  1a,11b-Dihydro-4,9-dimethylbenz[a]anthra[3,4-b]oxirene => trans-3,4-Dihydro-3,4-dihydroxy-7,12-dimethylbenz[a]anthracene. 1a,11b-Dihydro-4,9-dimethylbenz[a]anthra[3,4-b]oxirene + H2O <=> trans-3,4-Dihydro-3,4-dihydroxy-7,12-dimethylbenz[a]anthracene (R09417, EC 3.3.2.9). Catalysed by microsomal epoxide hydrolase: 135445732, EPHX1.
  trans-3,4-Dihydro-3,4-dihydroxy-7,12-dimethylbenz[a]anthracene => (1aalpha,2beta,3alpha,11calpha)-1a,2,3,11c-Tetrahydro-6,11-dimethylbenzo[6,7]phenanthro[3,4-b]oxirene-2,3-diol. trans-3,4-Dihydro-3,4-dihydroxy-7,12-dimethylbenz[a]anthracene + Oxygen + NADPH + H+ <=> (1aalpha,2beta,3alpha,11calpha)-1a,2,3,11c-Tetrahydro-6,11-dimethylbenzo[6,7]phenanthro[3,4-b]oxirene-2,3-diol + H2O + NADP+ (R09418, EC 1.14.14.1). Catalysed by cytochrome P450 family 1 subfamily B1: 135445756.
  4-(N-Nitrosomethylamino)-1-(3-pyridyl)-1-butanone => 4-(Methylnitrosamino)-1-(3-pyridyl)-1-butanol. 4-(N-Nitrosomethylamino)-1-(3-pyridyl)-1-butanone + NADPH + H+ <=> 4-(Methylnitrosamino)-1-(3-pyridyl)-1-butanol + NADP+ (R09420, EC 1.1.1.146, 1.1.1.184). Catalysed by carbonyl reductase 1: CBR1 (135443657); corticosteroid 11-beta-dehydrogenase isozyme 1: 135457956, 135458079, HSD11B1L (135458953).
  Links 4-(Methylnitrosamino)-1-(3-pyridyl)-1-butanol and 4-(Methylnitrosamino)-1-(3-pyridyl)-1-butanol glucuronide. 4-(Methylnitrosamino)-1-(3-pyridyl)-1-butanol + UDP-glucuronate <=> 4-(Methylnitrosamino)-1-(3-pyridyl)-1-butanol glucuronide + UDP (R09426, EC 2.4.1.17). Catalysed by glucuronosyltransferase: 135450575, 135450658, 135450660, 135450661, 135450670, 135450675.
  Links 4-(Methylnitrosamino)-1-(3-pyridyl)-1-butanol and NNAL-N-glucuronide. 4-(Methylnitrosamino)-1-(3-pyridyl)-1-butanol + UDP-glucuronate <=> NNAL-N-glucuronide + UDP (R09427, EC 2.4.1.17). Catalysed by glucuronosyltransferase: 135450575, 135450658, 135450660, 135450661, 135450670, 135450675.
  7,12-Dimethylbenz[a]anthracene => 7,12-Dimethylbenz[a]anthracene 5,6-oxide. 7,12-Dimethylbenz[a]anthracene + Oxygen + NADPH + H+ <=> 7,12-Dimethylbenz[a]anthracene 5,6-oxide + H2O + NADP+ (R09442, EC 1.14.14.1). Catalysed by cytochrome P450 family 1 subfamily B1: 135445756.
  7,12-Dimethylbenz[a]anthracene 5,6-oxide => trans-5,6-Dihydro-5,6-dihydroxy-7,12-dimethylbenz[a]anthracene. 7,12-Dimethylbenz[a]anthracene 5,6-oxide + H2O <=> trans-5,6-Dihydro-5,6-dihydroxy-7,12-dimethylbenz[a]anthracene (R09443, EC 3.3.2.9). Catalysed by microsomal epoxide hydrolase: 135445732, EPHX1.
__________________________________________________
§ ASSIGNMENT
Your answer must be an exact transcription of every record above.

§ THE ANSWER
  1a,11b-Dihydro-4,9-dimethylbenz[a]anthra[3,4-b]oxirene => trans-3,4-Dihydro-3,4-dihydroxy-7,12-dimethylbenz[a]anthracene. 1a,11b-Dihydro-4,9-dimethylbenz[a]anthra[3,4-b]oxirene + H2O <=> trans-3,4-Dihydro-3,4-dihydroxy-7,12-dimethylbenz[a]anthracene (R09417, EC 3.3.2.9). Catalysed by microsomal epoxide hydrolase: 135445732, EPHX1.
  trans-3,4-Dihydro-3,4-dihydroxy-7,12-dimethylbenz[a]anthracene => (1aalpha,2beta,3alpha,11calpha)-1a,2,3,11c-Tetrahydro-6,11-dimethylbenzo[6,7]phenanthro[3,4-b]oxirene-2,3-diol. trans-3,4-Dihydro-3,4-dihydroxy-7,12-dimethylbenz[a]anthracene + Oxygen + NADPH + H+ <=> (1aalpha,2beta,3alpha,11calpha)-1a,2,3,11c-Tetrahydro-6,11-dimethylbenzo[6,7]phenanthro[3,4-b]oxirene-2,3-diol + H2O + NADP+ (R09418, EC 1.14.14.1). Catalysed by cytochrome P450 family 1 subfamily B1: 135445756.
  4-(N-Nitrosomethylamino)-1-(3-pyridyl)-1-butanone => 4-(Methylnitrosamino)-1-(3-pyridyl)-1-butanol. 4-(N-Nitrosomethylamino)-1-(3-pyridyl)-1-butanone + NADPH + H+ <=> 4-(Methylnitrosamino)-1-(3-pyridyl)-1-butanol + NADP+ (R09420, EC 1.1.1.146, 1.1.1.184). Catalysed by carbonyl reductase 1: CBR1 (135443657); corticosteroid 11-beta-dehydrogenase isozyme 1: 135457956, 135458079, HSD11B1L (135458953).
  Links 4-(Methylnitrosamino)-1-(3-pyridyl)-1-butanol and 4-(Methylnitrosamino)-1-(3-pyridyl)-1-butanol glucuronide. 4-(Methylnitrosamino)-1-(3-pyridyl)-1-butanol + UDP-glucuronate <=> 4-(Methylnitrosamino)-1-(3-pyridyl)-1-butanol glucuronide + UDP (R09426, EC 2.4.1.17). Catalysed by glucuronosyltransferase: 135450575, 135450658, 135450660, 135450661, 135450670, 135450675.
  Links 4-(Methylnitrosamino)-1-(3-pyridyl)-1-butanol and NNAL-N-glucuronide. 4-(Methylnitrosamino)-1-(3-pyridyl)-1-butanol + UDP-glucuronate <=> NNAL-N-glucuronide + UDP (R09427, EC 2.4.1.17). Catalysed by glucuronosyltransferase: 135450575, 135450658, 135450660, 135450661, 135450670, 135450675.
  7,12-Dimethylbenz[a]anthracene => 7,12-Dimethylbenz[a]anthracene 5,6-oxide. 7,12-Dimethylbenz[a]anthracene + Oxygen + NADPH + H+ <=> 7,12-Dimethylbenz[a]anthracene 5,6-oxide + H2O + NADP+ (R09442, EC 1.14.14.1). Catalysed by cytochrome P450 family 1 subfamily B1: 135445756.
  7,12-Dimethylbenz[a]anthracene 5,6-oxide => trans-5,6-Dihydro-5,6-dihydroxy-7,12-dimethylbenz[a]anthracene. 7,12-Dimethylbenz[a]anthracene 5,6-oxide + H2O <=> trans-5,6-Dihydro-5,6-dihydroxy-7,12-dimethylbenz[a]anthracene (R09443, EC 3.3.2.9). Catalysed by microsomal epoxide hydrolase: 135445732, EPHX1.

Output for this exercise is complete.